One subsystem of EMBL GEMs Gayadomonas joobiniege G7, a genome-scale metabolic model of Gayadomonas joobiniege G7: 34 reactions and 21 genes.
The model file names no subsystems; reactions are grouped by the subsystem or pathway that their identifiers have in BiGG, VMH, KEGG or MetaCyc.

1. Arsenate reductase, EC 1.20.4.1
   Arsenate + 2 Reduced glutathione -> Arsenite + Oxidized glutathione + H2O  (cytosol)
   Genes: WP_017445306.1

2. Calcium / sodium antiporter (1:1)
   Calcium [cytosol] + Sodium [periplasm] <-> Sodium [cytosol] + Calcium [periplasm]
   Genes: WP_017444273.1

3. Chloride transport out via proton antiport (2:1) (periplasm)
   H+ [cytosol] + 2 Chloride [periplasm] -> 2 Chloride [cytosol] + H+ [periplasm]
   Genes: WP_017443699.1

4. Copper transport in via permease (no H+)
   Cu2+ [periplasm] -> Cu2+ [cytosol]
   Genes: WP_017446773.1

5. FMNH2-dependent monooxygenase (methanesulfonate), EC 1.14.14.5
   Reduced FMN + Methanesulfonate + O2 -> Formaldehyde + FMN + H+ + H2O + Sulfite  (cytosol)

6. FMNH2-dependent monooxygenase (butanesulfonate), EC 1.14.14.5
   Butanesulfonate + Reduced FMN + O2 -> Butanal + FMN + H+ + H2O + Sulfite  (cytosol)

7. Iron (II) transport via ABC system (periplasm)
   ATP [cytosol] + H2O [cytosol] + Fe2+ [periplasm] -> ADP [cytosol] + Fe2+ [cytosol] + H+ [cytosol] + Phosphate [cytosol]
   Genes: WP_017444152.1 or WP_017445756.1

8. Iron (+2) transport in via permease (no H+)
   Fe2+ [periplasm] -> Fe2+ [cytosol]
   Genes: WP_017446773.1

9. Fe-enterobactin transport via ABC system (periplasm), EC 3.6.3.34
   ATP [cytosol] + H2O [cytosol] + Fe-enterobactin [periplasm] -> ADP [cytosol] + Fe-enterobactin [cytosol] + H+ [cytosol] + Phosphate [cytosol]

10. Fe-enterobactin reduction (Fe(III)-unloading)
   2 Fe-enterobactin + Reduced riboflavin -> 2 Enterochelin + 2 Fe2+ + 2 H+ + Riboflavin  (cytosol)

11. Enterochelin transport (secretion periplasm)
   Enterochelin [periplasm] + H+ [periplasm] -> H+ [cytosol] + Enterochelin [extracellular space]
   Genes: WP_017445137.1

12. Magnesium (Mg+2) transport in/out via proton antiport (periplasm)
   2 H+ [cytosol] + Magnesium [periplasm] <-> Magnesium [cytosol] + 2 H+ [periplasm]

13. Molybdate transport via ABC system (periplasm), EC 3.6.3.29
   ATP [cytosol] + H2O [cytosol] + Molybdate [periplasm] -> ADP [cytosol] + H+ [cytosol] + Molybdate [cytosol] + Phosphate [cytosol]

14. Sodium proton antiporter (H:NA is 1.5) (periplasm)
   2 Sodium [cytosol] + 3 H+ [periplasm] -> 3 H+ [cytosol] + 2 Sodium [periplasm]
   Genes: WP_017445547.1

15. Sodium proton antiporter (H:NA is 2) (periplasm)
   Sodium [cytosol] + 2 H+ [periplasm] -> 2 H+ [cytosol] + Sodium [periplasm]
   Genes: WP_017445454.1

16. Sodium transport out via proton antiport (cytoplasm to periplasm)
   Sodium [cytosol] + H+ [periplasm] -> H+ [cytosol] + Sodium [periplasm]
   Genes: WP_017444088.1 or WP_017446098.1

17. Ammonia reversible transport (periplasm)
   Ammonium [periplasm] <-> Ammonium [cytosol]
   Genes: WP_017444979.1 or spontaneous

18. Nickle (Ni+2) transport out via proton antiport (periplasm)
   Nickel [cytosol] + H+ [periplasm] -> H+ [cytosol] + Nickel [periplasm]
   Genes: WP_017446533.1

19. Phosphate transport via ABC system (uptake, periplasm), EC 3.6.3.27
   ATP [cytosol] + H2O [cytosol] + Phosphate [periplasm] -> ADP [cytosol] + H+ [cytosol] + 2 Phosphate [cytosol]
   Genes: WP_017445045.1 and WP_017445046.1 and WP_017445049.1 and WP_026052614.1

20. Salmochelin S4 Fe III transport via ABC system periplasm
   ATP [cytosol] + H2O [cytosol] + Salmochelin-S4-Fe-III [periplasm] -> ADP [cytosol] + H+ [cytosol] + Phosphate [cytosol] + Salmochelin-S4-Fe-III [cytosol]

21. Salmochelin S4 Fe III reduction Fe III unloading
   Reduced riboflavin + 2 Salmochelin-S4-Fe-III -> 2 Fe2+ + 2 H+ + Riboflavin + 2 Salmochelin-S4  (cytosol)

22. Salmochelin S4 transport secretion periplasm
   H+ [periplasm] + Salmochelin-S4 [periplasm] -> H+ [cytosol] + Salmochelin-S4 [extracellular space]

23. Sulfate transport via ABC system (periplasm), EC 3.6.3.25
   ATP [cytosol] + H2O [cytosol] + Sulfate [periplasm] -> ADP [cytosol] + H+ [cytosol] + Phosphate [cytosol] + Sulfate [cytosol]

24. Thiosulfate transport via ABC system (periplasm), EC 3.6.3.25
   ATP [cytosol] + H2O [cytosol] + Thiosulfate [periplasm] -> ADP [cytosol] + H+ [cytosol] + Phosphate [cytosol] + Thiosulfate [cytosol]

25. Cadmium (Cd+2) transport out via proton antiport (periplasm)
   Cadmium [cytosol] + H+ [periplasm] -> H+ [cytosol] + Cadmium [periplasm]
   Genes: WP_017446533.1

26. Cadmium (+2) transport in via permease (no H+)
   Cadmium [periplasm] -> Cadmium [cytosol]
   Genes: WP_017446773.1

27. Cobalt (Co+2) transport out via proton antiport (periplasm)
   Co2+ [cytosol] + H+ [periplasm] -> H+ [cytosol] + Co2+ [periplasm]
   Genes: WP_017446533.1

28. Cobalt transport in via permease (no H+)
   Co2+ [periplasm] -> Co2+ [cytosol]
   Genes: WP_017446773.1

29. Potassium transport in via proton symport (periplasm)
   H+ [periplasm] + Potassium [periplasm] -> H+ [cytosol] + Potassium [cytosol]
   Genes: WP_017444213.1 or (WP_017444213.1 and WP_017446181.1) or (WP_017444213.1 and WP_026052535.1) or (WP_017444213.1 and WP_017446181.1 and WP_026052535.1)

30. Potassium transport out via proton antiport (periplasm)
   Potassium [cytosol] + H+ [periplasm] -> H+ [cytosol] + Potassium [periplasm]
   Genes: WP_017446540.1

31. Manganese (Mn+2) transport out via proton antiport (periplasm)
   Mn2+ [cytosol] + H+ [periplasm] -> H+ [cytosol] + Mn2+ [periplasm]
   Genes: WP_017446533.1

32. Manganese transport in via permease (no H+)
   Mn2+ [periplasm] -> Mn2+ [cytosol]
   Genes: WP_017446773.1

33. Zinc (Zn+2) transport out via proton antiport (periplasm)
   Zinc [cytosol] + H+ [periplasm] -> H+ [cytosol] + Zinc [periplasm]
   Genes: WP_017446533.1

34. Zinc transport in via permease (no H+)
   Zinc [periplasm] -> Zinc [cytosol]
   Genes: WP_017446773.1

Genes: WP_017445306.1, WP_017444273.1, WP_017446533.1, WP_017446773.1, WP_017443699.1, WP_017444152.1, WP_017445756.1, WP_017445137.1, WP_017444213.1, WP_017446181.1, WP_026052535.1, WP_017446540.1, WP_017445547.1, WP_017445454.1, WP_017444088.1, WP_017446098.1, WP_017444979.1, WP_017445045.1, WP_017445046.1, WP_017445049.1, WP_026052614.1

Subsystem: Inorganic Ion Transport and Metabolism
┄┄┄┄┄┄┄┄┄┄
**Work item**
Word for word, set down all the lines above.

**Result for this task**
One subsystem of EMBL GEMs Gayadomonas joobiniege G7, a genome-scale metabolic model of Gayadomonas joobiniege G7: 34 reactions and 21 genes.
The model file names no subsystems; reactions are grouped by the subsystem or pathway that their identifiers have in BiGG, VMH, KEGG or MetaCyc.

1. Arsenate reductase, EC 1.20.4.1
   Arsenate + 2 Reduced glutathione -> Arsenite + Oxidized glutathione + H2O  (cytosol)
   Genes: WP_017445306.1

2. Calcium / sodium antiporter (1:1)
   Calcium [cytosol] + Sodium [periplasm] <-> Sodium [cytosol] + Calcium [periplasm]
   Genes: WP_017444273.1

3. Chloride transport out via proton antiport (2:1) (periplasm)
   H+ [cytosol] + 2 Chloride [periplasm] -> 2 Chloride [cytosol] + H+ [periplasm]
   Genes: WP_017443699.1

4. Copper transport in via permease (no H+)
   Cu2+ [periplasm] -> Cu2+ [cytosol]
   Genes: WP_017446773.1

5. FMNH2-dependent monooxygenase (methanesulfonate), EC 1.14.14.5
   Reduced FMN + Methanesulfonate + O2 -> Formaldehyde + FMN + H+ + H2O + Sulfite  (cytosol)

6. FMNH2-dependent monooxygenase (butanesulfonate), EC 1.14.14.5
   Butanesulfonate + Reduced FMN + O2 -> Butanal + FMN + H+ + H2O + Sulfite  (cytosol)

7. Iron (II) transport via ABC system (periplasm)
   ATP [cytosol] + H2O [cytosol] + Fe2+ [periplasm] -> ADP [cytosol] + Fe2+ [cytosol] + H+ [cytosol] + Phosphate [cytosol]
   Genes: WP_017444152.1 or WP_017445756.1

8. Iron (+2) transport in via permease (no H+)
   Fe2+ [periplasm] -> Fe2+ [cytosol]
   Genes: WP_017446773.1

9. Fe-enterobactin transport via ABC system (periplasm), EC 3.6.3.34
   ATP [cytosol] + H2O [cytosol] + Fe-enterobactin [periplasm] -> ADP [cytosol] + Fe-enterobactin [cytosol] + H+ [cytosol] + Phosphate [cytosol]

10. Fe-enterobactin reduction (Fe(III)-unloading)
   2 Fe-enterobactin + Reduced riboflavin -> 2 Enterochelin + 2 Fe2+ + 2 H+ + Riboflavin  (cytosol)

11. Enterochelin transport (secretion periplasm)
   Enterochelin [periplasm] + H+ [periplasm] -> H+ [cytosol] + Enterochelin [extracellular space]
   Genes: WP_017445137.1

12. Magnesium (Mg+2) transport in/out via proton antiport (periplasm)
   2 H+ [cytosol] + Magnesium [periplasm] <-> Magnesium [cytosol] + 2 H+ [periplasm]

13. Molybdate transport via ABC system (periplasm), EC 3.6.3.29
   ATP [cytosol] + H2O [cytosol] + Molybdate [periplasm] -> ADP [cytosol] + H+ [cytosol] + Molybdate [cytosol] + Phosphate [cytosol]

14. Sodium proton antiporter (H:NA is 1.5) (periplasm)
   2 Sodium [cytosol] + 3 H+ [periplasm] -> 3 H+ [cytosol] + 2 Sodium [periplasm]
   Genes: WP_017445547.1

15. Sodium proton antiporter (H:NA is 2) (periplasm)
   Sodium [cytosol] + 2 H+ [periplasm] -> 2 H+ [cytosol] + Sodium [periplasm]
   Genes: WP_017445454.1

16. Sodium transport out via proton antiport (cytoplasm to periplasm)
   Sodium [cytosol] + H+ [periplasm] -> H+ [cytosol] + Sodium [periplasm]
   Genes: WP_017444088.1 or WP_017446098.1

17. Ammonia reversible transport (periplasm)
   Ammonium [periplasm] <-> Ammonium [cytosol]
   Genes: WP_017444979.1 or spontaneous

18. Nickle (Ni+2) transport out via proton antiport (periplasm)
   Nickel [cytosol] + H+ [periplasm] -> H+ [cytosol] + Nickel [periplasm]
   Genes: WP_017446533.1

19. Phosphate transport via ABC system (uptake, periplasm), EC 3.6.3.27
   ATP [cytosol] + H2O [cytosol] + Phosphate [periplasm] -> ADP [cytosol] + H+ [cytosol] + 2 Phosphate [cytosol]
   Genes: WP_017445045.1 and WP_017445046.1 and WP_017445049.1 and WP_026052614.1

20. Salmochelin S4 Fe III transport via ABC system periplasm
   ATP [cytosol] + H2O [cytosol] + Salmochelin-S4-Fe-III [periplasm] -> ADP [cytosol] + H+ [cytosol] + Phosphate [cytosol] + Salmochelin-S4-Fe-III [cytosol]

21. Salmochelin S4 Fe III reduction Fe III unloading
   Reduced riboflavin + 2 Salmochelin-S4-Fe-III -> 2 Fe2+ + 2 H+ + Riboflavin + 2 Salmochelin-S4  (cytosol)

22. Salmochelin S4 transport secretion periplasm
   H+ [periplasm] + Salmochelin-S4 [periplasm] -> H+ [cytosol] + Salmochelin-S4 [extracellular space]

23. Sulfate transport via ABC system (periplasm), EC 3.6.3.25
   ATP [cytosol] + H2O [cytosol] + Sulfate [periplasm] -> ADP [cytosol] + H+ [cytosol] + Phosphate [cytosol] + Sulfate [cytosol]

24. Thiosulfate transport via ABC system (periplasm), EC 3.6.3.25
   ATP [cytosol] + H2O [cytosol] + Thiosulfate [periplasm] -> ADP [cytosol] + H+ [cytosol] + Phosphate [cytosol] + Thiosulfate [cytosol]

25. Cadmium (Cd+2) transport out via proton antiport (periplasm)
   Cadmium [cytosol] + H+ [periplasm] -> H+ [cytosol] + Cadmium [periplasm]
   Genes: WP_017446533.1

26. Cadmium (+2) transport in via permease (no H+)
   Cadmium [periplasm] -> Cadmium [cytosol]
   Genes: WP_017446773.1

27. Cobalt (Co+2) transport out via proton antiport (periplasm)
   Co2+ [cytosol] + H+ [periplasm] -> H+ [cytosol] + Co2+ [periplasm]
   Genes: WP_017446533.1

28. Cobalt transport in via permease (no H+)
   Co2+ [periplasm] -> Co2+ [cytosol]
   Genes: WP_017446773.1

29. Potassium transport in via proton symport (periplasm)
   H+ [periplasm] + Potassium [periplasm] -> H+ [cytosol] + Potassium [cytosol]
   Genes: WP_017444213.1 or (WP_017444213.1 and WP_017446181.1) or (WP_017444213.1 and WP_026052535.1) or (WP_017444213.1 and WP_017446181.1 and WP_026052535.1)

30. Potassium transport out via proton antiport (periplasm)
   Potassium [cytosol] + H+ [periplasm] -> H+ [cytosol] + Potassium [periplasm]
   Genes: WP_017446540.1

31. Manganese (Mn+2) transport out via proton antiport (periplasm)
   Mn2+ [cytosol] + H+ [periplasm] -> H+ [cytosol] + Mn2+ [periplasm]
   Genes: WP_017446533.1

32. Manganese transport in via permease (no H+)
   Mn2+ [periplasm] -> Mn2+ [cytosol]
   Genes: WP_017446773.1

33. Zinc (Zn+2) transport out via proton antiport (periplasm)
   Zinc [cytosol] + H+ [periplasm] -> H+ [cytosol] + Zinc [periplasm]
   Genes: WP_017446533.1

34. Zinc transport in via permease (no H+)
   Zinc [periplasm] -> Zinc [cytosol]
   Genes: WP_017446773.1

Genes: WP_017445306.1, WP_017444273.1, WP_017446533.1, WP_017446773.1, WP_017443699.1, WP_017444152.1, WP_017445756.1, WP_017445137.1, WP_017444213.1, WP_017446181.1, WP_026052535.1, WP_017446540.1, WP_017445547.1, WP_017445454.1, WP_017444088.1, WP_017446098.1, WP_017444979.1, WP_017445045.1, WP_017445046.1, WP_017445049.1, WP_026052614.1

Subsystem: Inorganic Ion Transport and Metabolism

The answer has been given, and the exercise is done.